Per quanto riguarda, invece, la ridefinizione del quadro delle competenze amministrative in materia di gestione dei rifiuti, Venturi ha sottolineato che la legge si adegua al recente orientamento della Corte Costituzionale (sentenze 187/2011 e 159/2012) secondo il quale le Regioni “non possono, nelle materie di competenza legislativa esclusiva statale come la tutela ambientale, trasferire con proprie leggi funzioni amministrative a loro espressamente attribuite”. La nuova legge provvede quindi alla riallocazione in capo alla Regione delle funzioni amministrative che lo Stato ha attribuito espressamente, senza possibilità di delega, e che la normativa 25/1998 ha trasferito alle province. Tra le funzioni riallocate a livello regionale rientrano, in particolare, le autorizzazioni per la realizzazione ed esercizio degli impianti di gestione dei rifiuti, e, in attuazione dei principi di coordinamento e semplificazione delle procedure, la valutazione di impatto ambientale e la verifica di assoggettabilità sui relativi progetti.

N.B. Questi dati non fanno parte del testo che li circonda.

Na+-translocating Fd:NADH oxidoreductase in Bulleidia zg-1006

Genome GCF_016812035.1 (Erysipelotrichia); 6 of 6 orthologous groups present.

- RnfA, Na+-translocating ferredoxin:NAD+ oxidoreductase RNF, RnfA subunit (COG4657; EC 7.2.1.2): JOS54_RS05450 (WP_203244611.1, 190 aa)
  2 reduced [2Fe-2S]-[ferredoxin] + Na(+)(in) + NAD(+) + H(+) = 2 oxidized [2Fe-2S]-[ferredoxin] + Na(+)(out) + NADH
- RnfB, Na+-translocating ferredoxin:NAD+ oxidoreductase RNF, RnfB subunit (COG2878; EC 7.2.1.2): JOS54_RS05440 (WP_203244609.1, 92 aa)
  2 reduced [2Fe-2S]-[ferredoxin] + Na(+)(in) + NAD(+) + H(+) = 2 oxidized [2Fe-2S]-[ferredoxin] + Na(+)(out) + NADH
- RnfC, Na+-translocating ferredoxin:NAD+ oxidoreductase  RNF, RnfC subunit (COG4656; EC 7.2.1.2): JOS54_RS05470 (WP_238928331.1, 432 aa)
  2 reduced [2Fe-2S]-[ferredoxin] + Na(+)(in) + NAD(+) + H(+) = 2 oxidized [2Fe-2S]-[ferredoxin] + Na(+)(out) + NADH
- RnfD, Na+-translocating ferredoxin:NAD+ oxidoreductase  RNF, RnfD subunit (COG4658; EC 7.2.1.2): JOS54_RS05465 (WP_203244614.1, 476 aa)
  2 reduced [2Fe-2S]-[ferredoxin] + Na(+)(in) + NAD(+) + H(+) = 2 oxidized [2Fe-2S]-[ferredoxin] + Na(+)(out) + NADH
- RnfE, Na+-translocating ferredoxin:NAD+ oxidoreductase  RNF, RnfE subunit (COG4660; EC 7.2.1.2): JOS54_RS05455 (WP_203244612.1, 218 aa)
  2 reduced [2Fe-2S]-[ferredoxin] + Na(+)(in) + NAD(+) + H(+) = 2 oxidized [2Fe-2S]-[ferredoxin] + Na(+)(out) + NADH
- RnfG, Na+-translocating ferredoxin:NAD+ oxidoreductase RNF, RnfG subunit (COG4659; EC 7.2.1.2): JOS54_RS05460 (WP_203244613.1, 300 aa)
  2 reduced [2Fe-2S]-[ferredoxin] + Na(+)(in) + NAD(+) + H(+) = 2 oxidized [2Fe-2S]-[ferredoxin] + Na(+)(out) + NADH
Organism: Crocosphaera subtropica ATCC 51142. Proteins placed by automatic annotation (unreviewed entries).

Member: 9,9'-di-cis-zeta-carotene desaturase (EC 1.3.5.6). Genes: crtQ (cce_2779, B1WU65)
  9,9'-di-cis-zeta-carotene + 2 a quinone = 7,7',9,9'-tetra-cis-lycopene + 2 a quinol [RHEA:30955]
Other members. Genes: cce_3754 (B1X1S2)

Pathway: lycopene biosynthesis (carotenoid biosynthesis) in Crocosphaera subtropica ATCC 51142.
Lycopene biosynthesis in Edaphochlamys debaryana

Class: Carotenoid biosynthesis. Proteins placed by automatic annotation (unreviewed entries).

Member: 15-cis-phytoene desaturase (EC 1.3.5.5). Genes: HYH03_001566 (A0A835YFI5)
  2 a plastoquinone + 15-cis-phytoene = 9,9',15-tri-cis-zeta-carotene + 2 a plastoquinol [RHEA:30287]
Member: 9,9'-di-cis-zeta-carotene desaturase (EC 1.3.5.6). Genes: HYH03_011354 (A0A835XUX4)
  9,9'-di-cis-zeta-carotene + 2 a quinone = 7,7',9,9'-tetra-cis-lycopene + 2 a quinol [RHEA:30955]
Member: prolycopene isomerase (EC 5.2.1.13). Genes: HYH03_015984 (A0A835XKX7)
  7,7',9,9'-tetra-cis-lycopene = all-trans-lycopene [RHEA:30971]
Galactose metabolism - Lutra lutra (Eurasian river otter)
KEGG pathway llv00052
Organism: Lutra lutra (Eurasian river otter) (Eukaryotes > Animals > Mammals > Carnivora)
Class: Metabolism > Carbohydrate metabolism

Galactose degradation, Leloir pathway, galactose => alpha-D-glucose-1P (module M00632, complete in this genome)
1. D-Galactose <=> alpha-D-Galactose (R10619, EC 5.1.3.3). Catalysed by aldose 1-epimerase: GALM (125108620).
2. alpha-D-Galactose => alpha-D-Galactose 1-phosphate. ATP + alpha-D-Galactose <=> ADP + alpha-D-Galactose 1-phosphate (R01092, EC 2.7.1.6). Catalysed by galactokinase: GALK1 (125087148).
3. alpha-D-Galactose 1-phosphate + UDP-glucose <=> UDP-alpha-D-galactose + D-Glucose 1-phosphate. UDP-glucose + alpha-D-Galactose 1-phosphate <=> D-Glucose 1-phosphate + UDP-alpha-D-galactose (R00955, EC 2.7.7.12). Catalysed by UDPglucose--hexose-1-phosphate uridylyltransferase: GALT (125083415).
4. UDP-alpha-D-galactose <=> UDP-glucose. UDP-glucose <=> UDP-alpha-D-galactose (R00291, EC 5.1.3.2). Catalysed by UDP-glucose 4-epimerase: GALE (125098237).

Further reactions
  D-Galactose <=> Galactitol. D-Galactose + NADH + H+ <=> Galactitol + NAD+ (R01093, EC 1.1.1.21). Catalysed by aldehyde reductase: AKR1B1 (125081027).
  D-Tagatose 6-phosphate <=> D-Tagatose 1,6-bisphosphate. D-Tagatose 6-phosphate + ATP <=> D-Tagatose 1,6-bisphosphate + ADP (R03236, EC 2.7.1.11). Catalysed by 6-phosphofructokinase 1: PFKL (125093473), PFKM (125107773), PFKP (125107931).
  D-Tagatose 6-phosphate <=> D-Tagatose 1,6-bisphosphate. CTP + D-Tagatose 6-phosphate <=> CDP + D-Tagatose 1,6-bisphosphate (R03237, EC 2.7.1.11). Catalysed by 6-phosphofructokinase 1: PFKL, PFKM, PFKP.
  D-Tagatose 6-phosphate <=> D-Tagatose 1,6-bisphosphate. UTP + D-Tagatose 6-phosphate <=> UDP + D-Tagatose 1,6-bisphosphate (R03238, EC 2.7.1.11). Catalysed by 6-phosphofructokinase 1: PFKL, PFKM, PFKP.
  D-Tagatose 6-phosphate <=> D-Tagatose 1,6-bisphosphate. ITP + D-Tagatose 6-phosphate <=> IDP + D-Tagatose 1,6-bisphosphate (R03239, EC 2.7.1.11). Catalysed by 6-phosphofructokinase 1: PFKL, PFKM, PFKP.
  D-Galactose <=> Galactitol. D-Galactose + NADPH + H+ <=> Galactitol + NADP+ (R01095, EC 1.1.1.21). Catalysed by aldehyde reductase: AKR1B1.
  UDP-alpha-D-galactose => Lactose. UDP-alpha-D-galactose + D-Glucose <=> UDP + Lactose (R00503, EC 2.4.1.22). Catalysed by alpha-lactalbumin: LALBA (125107736); beta-1,4-galactosyltransferase 1: B4GALT1 (125083661); beta-1,4-galactosyltransferase 2: B4GALT2 (125098178).
  Lactose => alpha-D-Glucose + D-Galactose. Lactose + H2O <=> alpha-D-Glucose + D-Galactose (R01678, EC 3.2.1.108, 3.2.1.23). Catalysed by lactase-phlorizin hydrolase: LCT (125095933); beta-galactosidase: GLB1 (125106878).
  alpha-D-Glucose <=> alpha-D-Glucose 6-phosphate. ATP + alpha-D-Glucose <=> ADP + alpha-D-Glucose 6-phosphate (R01786, EC 2.7.1.1, 2.7.1.2). Catalysed by hexokinase: HK1 (125084280), HKDC1 (125084281), HK3 (125099762), HK2 (125108654); glucokinase: GCK (125081245).
  alpha-D-Glucose 6-phosphate <=> alpha-D-Glucose. alpha-D-Glucose 6-phosphate + H2O <=> alpha-D-Glucose + Orthophosphate (R01788, EC 3.1.3.9). Catalysed by glucose-6-phosphatase: G6PC3 (125086776), G6PC1 (125087871), G6PC2 (125096440), 125108890.
  alpha-D-Galactosyl-(1->3)-1D-myo-inositol <=> D-Galactose + myo-Inositol. alpha-D-Galactosyl-(1->3)-1D-myo-inositol + H2O <=> myo-Inositol + D-Galactose (R01194, EC 3.2.1.22). Catalysed by alpha-galactosidase: GLA (125091608).
  Raffinose => Sucrose. Raffinose + H2O <=> D-Galactose + Sucrose (R01103, EC 3.2.1.22). Catalysed by alpha-galactosidase: GLA.
  Sucrose => D-Glucose + D-Fructose. Sucrose + H2O <=> D-Fructose + D-Glucose (R00801, EC 3.2.1.10, 3.2.1.20, 3.2.1.48). Catalysed by sucrase-isomaltase: SI (125099908); maltase-glucoamylase: 125080533, MGAM (125080675); lysosomal alpha-glucosidase: GAA (125087067); neutral alpha-glucosidase C: GANC (125105493).
  Melibiose => D-Galactose + D-Glucose. Melibiose + H2O <=> D-Galactose + D-Glucose (R01101, EC 3.2.1.22). Catalysed by alpha-galactosidase: GLA.
  Stachyose => D-Galactose + Raffinose. Stachyose + H2O <=> Raffinose + D-Galactose (R03634, EC 3.2.1.22). Catalysed by alpha-galactosidase: GLA.
  D-Gal alpha 1->6D-Gal alpha 1->6D-Glucose => Melibiose + D-Galactose. D-Gal alpha 1->6D-Gal alpha 1->6D-Glucose + H2O <=> D-Galactose + Melibiose (R05549, EC 3.2.1.22). Catalysed by alpha-galactosidase: GLA.
  D-Glucose 1-phosphate <=> UDP-glucose. UTP + D-Glucose 1-phosphate <=> Diphosphate + UDP-glucose (R00289, EC 2.7.7.9). Catalysed by UTP--glucose-1-phosphate uridylyltransferase: UGP2 (125109472).
  D-Glucose 1-phosphate <=> alpha-D-Glucose 6-phosphate (R00959, EC 5.4.2.2). Catalysed by phosphoglucomutase: PGM1 (125097993), 125100008; phosphoglucomutase / phosphopentomutase: PGM2 (125093626).
  3-beta-D-Galactosyl-sn-glycerol <=> Glycerol + D-Galactose. 3-beta-D-Galactosyl-sn-glycerol + H2O <=> D-Galactose + Glycerol (R01104, EC 3.2.1.22). Catalysed by alpha-galactosidase: GLA.
  Epimelibiose <=> D-Mannose + D-Galactose. Epimelibiose + H2O <=> D-Mannose + D-Galactose (R01329, EC 3.2.1.22). Catalysed by alpha-galactosidase: GLA.
  Melibiitol <=> D-Sorbitol + D-Galactose. Melibiitol + H2O <=> D-Sorbitol + D-Galactose (R02926, EC 3.2.1.22). Catalysed by alpha-galactosidase: GLA.

Modules complete in this genome
  Galactose degradation, Leloir pathway, galactose => alpha-D-glucose-1P (M00632)
  UDP-Gal biosynthesis, Gal => UDP-Gal (M00554)
A KEGG organism pathway
Organism: Altererythrobacter rubellus (Prokaryotes > Bacteria > Alphaproteobacteria > Altererythrobacter)
Only part of this genome's gene assignments is listed here.

Reaction sequence 1
(1) D-Fructose 6-phosphate + D-Glyceraldehyde 3-phosphate <=> D-Erythrose 4-phosphate + D-Xylulose 5-phosphate (R01067, EC 2.2.1.1). Catalysed by transketolase: tkt (QQX03_08560).
(2) D-Erythrose 4-phosphate + D-Fructose 6-phosphate <=> Sedoheptulose 7-phosphate + D-Glyceraldehyde 3-phosphate. Sedoheptulose 7-phosphate + D-Glyceraldehyde 3-phosphate <=> D-Erythrose 4-phosphate + D-Fructose 6-phosphate (R08575, EC 2.2.1.2). Catalysed by transaldolase: fsa (QQX03_05125).
(3) Sedoheptulose 7-phosphate + D-Glyceraldehyde 3-phosphate <=> D-Ribose 5-phosphate + D-Xylulose 5-phosphate (R01641, EC 2.2.1.1). Catalysed by transketolase: tkt.
(4) D-Xylulose 5-phosphate <=> D-Ribulose 5-phosphate. D-Ribulose 5-phosphate <=> D-Xylulose 5-phosphate (R01529, EC 5.1.3.1). Catalysed by ribulose-phosphate 3-epimerase: rpe (QQX03_01360).
(5) D-Ribulose 5-phosphate <=> D-Ribose 5-phosphate. D-Ribose 5-phosphate <=> D-Ribulose 5-phosphate (R01056, EC 5.3.1.6). Catalysed by ribose 5-phosphate isomerase B: rpiB (QQX03_08220).

Reaction sequence 2
(1) beta-D-Glucose 6-phosphate => D-Glucono-1,5-lactone 6-phosphate. beta-D-Glucose 6-phosphate + NADP+ <=> D-Glucono-1,5-lactone 6-phosphate + NADPH + H+ (R02736, EC 1.1.1.363, 1.1.1.49). Catalysed by glucose-6-phosphate 1-dehydrogenase: zwf (QQX03_10675).
(2) D-Glucono-1,5-lactone 6-phosphate => 6-Phospho-D-gluconate. Reaction R02035. No gene of this genome is placed on this step.
(3) 6-Phospho-D-gluconate => 2-Dehydro-3-deoxy-6-phospho-D-gluconate. 6-Phospho-D-gluconate <=> 2-Dehydro-3-deoxy-6-phospho-D-gluconate + H2O (R02036, EC 4.2.1.12). Catalysed by phosphogluconate dehydratase: edd (QQX03_10680).
(4) 2-Dehydro-3-deoxy-6-phospho-D-gluconate <=> D-Glyceraldehyde 3-phosphate + Pyruvate (R05605, EC 4.1.2.14). Catalysed by 2-dehydro-3-deoxyphosphogluconate aldolase / (4S)-4-hydroxy-2-oxoglutarate aldolase: eda (QQX03_10690).

Reaction sequence 3
(1) beta-D-Glucose 6-phosphate => D-Glucono-1,5-lactone 6-phosphate. Reaction R02736 (zwf), as in step 1 of reaction sequence 2. Alternatively: beta-D-Glucose 6-phosphate + NAD+ <=> D-Glucono-1,5-lactone 6-phosphate + NADH + H+ (R10907, EC 1.1.1.363). Catalysed by glucose-6-phosphate 1-dehydrogenase: zwf.
(2) D-Glucono-1,5-lactone 6-phosphate => 6-Phospho-D-gluconate. Reaction R02035. No gene of this genome is placed on this step.
(3) 6-Phospho-D-gluconate => D-Ribulose 5-phosphate. Reaction R01528 or R10221. No gene of this genome is placed on this step.
(4) D-Ribulose 5-phosphate <=> D-Xylulose 5-phosphate. Reaction R01529 (rpe), as in step 4 of reaction sequence 1.
(5) From the product of step 3: D-Ribulose 5-phosphate <=> D-Ribose 5-phosphate. Reaction R01056 (rpiB), as in step 5 of reaction sequence 1.
(6) D-Ribose 5-phosphate + D-Xylulose 5-phosphate <=> Sedoheptulose 7-phosphate + D-Glyceraldehyde 3-phosphate. Reaction R01641 (tkt), as in step 3 of reaction sequence 1.
(7) Sedoheptulose 7-phosphate + D-Glyceraldehyde 3-phosphate <=> D-Erythrose 4-phosphate + D-Fructose 6-phosphate. Reaction R08575 (fsa), as in step 2 of reaction sequence 1.
(8) D-Erythrose 4-phosphate + D-Xylulose 5-phosphate <=> D-Fructose 6-phosphate + D-Glyceraldehyde 3-phosphate. Reaction R01067 (tkt), as in step 1 of reaction sequence 1.
(9) D-Fructose 6-phosphate <=> alpha-D-Glucose 6-phosphate. alpha-D-Glucose 6-phosphate <=> D-Fructose 6-phosphate (R13199, EC 5.3.1.9). Catalysed by glucose-6-phosphate isomerase: pgi (QQX03_08920).
(10) alpha-D-Glucose 6-phosphate <=> beta-D-Glucose 6-phosphate (R02739, EC 5.3.1.9). Catalysed by glucose-6-phosphate isomerase: pgi.

Further reactions
  D-Fructose 1,6-bisphosphate <=> D-Glyceraldehyde 3-phosphate. D-Fructose 1,6-bisphosphate <=> Glycerone phosphate + D-Glyceraldehyde 3-phosphate (R01068, EC 4.1.2.13). Catalysed by fructose-bisphosphate aldolase, class I: QQX03_08545.
  D-Fructose 1,6-bisphosphate => D-Fructose 6-phosphate. D-Fructose 1,6-bisphosphate + H2O <=> D-Fructose 6-phosphate + Orthophosphate (R00762, EC 3.1.3.11). Catalysed by fructose-1,6-bisphosphatase II / sedoheptulose-1,7-bisphosphatase: glpX (QQX03_02855).
  alpha-D-Glucose 6-phosphate <=> beta-D-Fructose 6-phosphate (R02740, EC 5.3.1.9). Catalysed by glucose-6-phosphate isomerase: pgi.

The pathway described above: Pentose phosphate pathway - Altererythrobacter rubellus
KEGG pathway arue00030
Class: Metabolism > Carbohydrate metabolism

Modules complete in this genome
  Pentose phosphate pathway, non-oxidative phase, fructose-6P => ribose-5P (M00007)
  Entner-Doudoroff pathway, glucose-6P => glyceraldehyde-3P + pyruvate (M00008)
Organism: Prunus avium
Source: SweetcherryCyc enzyme list, placed on PMN pathways by enzyme name (computationally predicted pathway/genome database)

Steps:
1. L-glutamine + H2O => L-glutamate + ammonia + H+ (EC 3.5.1.38, 3.5.1.2)
   enzyme: glutaminase, encoded by PAV_SC0004612.1_G010.1.MK, PAV_SC0000638.1_G450.1.MK, PAV_SC0000638.1_G680.1.MK, PAV_SC0000652.1_G050.1.BR, PAV_SC0006631.1_G070.1.MK, PAV_SC0006664.1_G010.1.MK, PAV_SC0007253.1_G010.1.MK, PAV_SC0000800.1_G250.1.MK, PAV_SC0000094.1_G260.1.MK, PAV_SC0000886.1_G020.1.MK, PAV_SC0011518.1_G010.1.MK, PAV_SC0000130.1_G350.1.MK, PAV_SC0001197.1_G070.1.MK, PAV_SC0000176.1_G220.1.MK, PAV_SC0001335.1_G110.1.MK, PAV_SC0001710.1_G590.1.MK, PAV_SC0001740.1_G310.1.MK, PAV_CO4002959.1_G010.1.MK, PAV_SC0000326.1_G490.1.MK, PAV_SC0001815.1_G080.1.MK, PAV_SC0001925.1_G220.1.MK, PAV_CO4014251.1_G010.1.BR, PAV_SC0000373.1_G060.1.MK, PAV_SC0002024.1_G090.1.MK, PAV_SC0002246.1_G070.1.MK, PAV_SC0002247.1_G020.1.BR, PAV_SC0000419.1_G100.1.MK, PAV_SC0002479.1_G370.1.BR, PAV_CO4077889.1_G020.1.MK, PAV_SC0000540.1_G220.1.MK, PAV_SC0003121.1_G030.1.BR, PAV_SC0000589.1_G010.1.MK, PAV_SC0003835.1_G120.1.MK, PAV_SC0000608.1_G020.1.MK, PAV_SC0000031.1_G250.1.BR
2. L-glutamate + ATP => γ-L-glutamyl 5-phosphate + ADP (EC 2.7.2.11)
   enzyme: glutamate 5-kinase, encoded by PAV_SC0000955.1_G090.1.MK, PAV_CO4065321.1_G010.1.MK, PAV_SC0000554.1_G290.1.MK
3. γ-L-glutamyl 5-phosphate + NADPH + H+ => L-glutamate 5-semialdehyde + phosphate + NADP+ (EC 1.2.1.41)
   enzyme: glutamate-5-semialdehyde dehydrogenase, encoded by PAV_SC0000955.1_G090.1.MK, PAV_CO4065321.1_G010.1.MK, PAV_SC0000554.1_G290.1.MK
4. an electron-transfer quinone + L-proline [in] => an electron-transfer quinol + H+ [in] + (S)-1-pyrroline-5-carboxylate [in] (EC 1.5.5.2; location: inner membrane (sensu Gram-negative Bacteria))
   enzyme: proline dehydrogenase, encoded by PAV_SC0000051.1_G330.1.MK
5. H+ + H2O + (S)-1-pyrroline-5-carboxylate <=> L-glutamate 5-semialdehyde (spontaneous)
6. L-glutamate + L-glutamate 5-semialdehyde => L-ornithine + 2-oxoglutarate (EC 2.6.1.13)
   enzyme: ornithine aminotransferase, encoded by PAV_SC0003135.1_G390.1.MK
   follows step 3
7. H2O + L-arginine => urea + L-ornithine (EC 3.5.3.1)
   enzyme: arginase, encoded by PAV_SC0000675.1_G1060.1.BR, PAV_SC0002148.1_G090.1.MK, PAV_SC0002148.1_G120.1.MK, PAV_CO4060979.1_G010.1.MK
8. L-ornithine + carbamoyl phosphate <=> H+ + L-citrulline + phosphate (EC 2.1.3.3)
   enzyme: ornithine carbamoyltransferase, encoded by PAV_SC0002208.1_G850.1.MK
   follows step 6

Genes (45): PAV_SC0004612.1_G010.1.MK, PAV_SC0000638.1_G450.1.MK, PAV_SC0000638.1_G680.1.MK, PAV_SC0000652.1_G050.1.BR, PAV_SC0006631.1_G070.1.MK, PAV_SC0006664.1_G010.1.MK, PAV_SC0007253.1_G010.1.MK, PAV_SC0000800.1_G250.1.MK, PAV_SC0000094.1_G260.1.MK, PAV_SC0000886.1_G020.1.MK, PAV_SC0011518.1_G010.1.MK, PAV_SC0000130.1_G350.1.MK, GATB, PAV_SC0000176.1_G220.1.MK, GLT1, PAV_SC0001710.1_G590.1.MK, PAV_SC0001740.1_G310.1.MK, PAV_CO4002959.1_G010.1.MK, AT-HF, CARB, RSR4, PAV_CO4014251.1_G010.1.BR, PAV_SC0000373.1_G060.1.MK, PAV_SC0002024.1_G090.1.MK, PAV_SC0002246.1_G070.1.MK, PAV_SC0002247.1_G020.1.BR, PAV_SC0000419.1_G100.1.MK, PAV_SC0002479.1_G370.1.BR, PAV_CO4077889.1_G020.1.MK, PAV_SC0000540.1_G220.1.MK, PAV_SC0003121.1_G030.1.BR, PAV_SC0000589.1_G010.1.MK, PAV_SC0003835.1_G120.1.MK, PAV_SC0000608.1_G020.1.MK, PAV_SC0000031.1_G250.1.BR, PAV_SC0000955.1_G090.1.MK, PAV_CO4065321.1_G010.1.MK, PAV_SC0000554.1_G290.1.MK, PAV_SC0000051.1_G330.1.MK, DELTA-OAT, PAV_SC0000675.1_G1060.1.BR, PAV_SC0002148.1_G090.1.MK, PAV_SC0002148.1_G120.1.MK, PAV_CO4060979.1_G010.1.MK, OTC

This is the pathway L-citrulline biosynthesis

Identifier: CITRULBIO-PWY
Pathway class: L-citrulline Biosynthesis
Linked pathways: L-proline -> L-proline biosynthesis I; L-glutamine -> L-glutamine biosynthesis I
Evidence in the reference record: computational

Summary (from the reference record of this pathway):
General Information: L-citrulline is a non-standard amino acid that is not normally incorporated into proteins during protein synthesis. The name citrulline was coined in 1930 from Citrullus lanatus var lanatus, the Latin name of the watermelon, from which it was first isolated. Citrulline might be an import metabolite involved in the shuttling of nitrogen between the mitochondrion and chloroplast. The existence of an ornithine-citrulline shuttle has been speculated. This shuttle would allow the safe transport of the toxic metabolite ammonia in the form of amino acids. The ornithine-citrulline shuttle also provides a means for the transport of carbon dioxide from mitochondria to plastids [PMID 16143558]. L-ornithine is an important precursor in the biosynthesis of polyamines. Note on the pathway's relevance in Arabidopsis: To the best of our knowledge, the pathway presented here has not been confirmed although all the steps of which it is composed have enzymes associated to them (experimentally demonstrated or not). For this reason, we have kept this pathway in the database until further evidence proves or disprove its existence. In plants, the conversion of L-glutamate to L-glutamate-5-semialdehyde is catalyzed by a bifunctional enzyme, δ1-pyrroline-5-carboxylate synthetase, that has both γ-glutamyl kinase and γ-glutamyl phosphate reductase activities [PMID 9223347].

“Dovendo poi tener conto della riforma in atto sull’assetto istituzionale delle province”, ha detto ancora Venturi, “la nuova legge sui rifiuti rinvia la decorrenza effettiva del trasferimento alla Regione delle funzioni amministrative provinciali al momento dell’acquisizione delle relative risorse finanziarie, umane, strumentali ed organizzative. Il tutto anche per garantire una adeguata copertura di risorse, soprattutto umane ed organizzative, nell’esercizio delle funzioni trasferite, in coerenza con i principi e criteri concordati nell’ambito dell’Accordo tra Stato e Regioni”.

Decorrono, invece, dall’entrata in vigore della legge le funzioni autorizzative per la realizzazione ed esercizio degli impianti di gestione dei rifiuti ritenuti strategici a livello regionale, in quanto necessari a garantire il conseguimento dell’obiettivo di riduzione della movimentazione dei rifiuti e l’attuazione del principio di prossimità. Più precisamente si tratta: delle discariche per rifiuti pericolosi e non pericolosi; degli impianti di termovalorizzazione con recupero energetico; degli impianti di compostaggio e di digestione anaerobica.

“La nuova legge, ha concluso Venturi, è stata inoltre occasione per rivisitare alcune disposizioni, con particolare riferimento alla bonifica dei siti inquinati, che necessitavano di un adeguamento sostanziale alla normativa nazionale”. Viene ad esempio formalizzata l’istituzione della banca dati dei siti interessati da procedimenti di bonifica e introdotta la disciplina dei vincoli di natura urbanistica sulle aree da bonificare con la quale sono individuati gli interventi edilizi ammessi e le condizioni necessarie al rilascio dei titoli per la realizzazione di interventi anche diversi.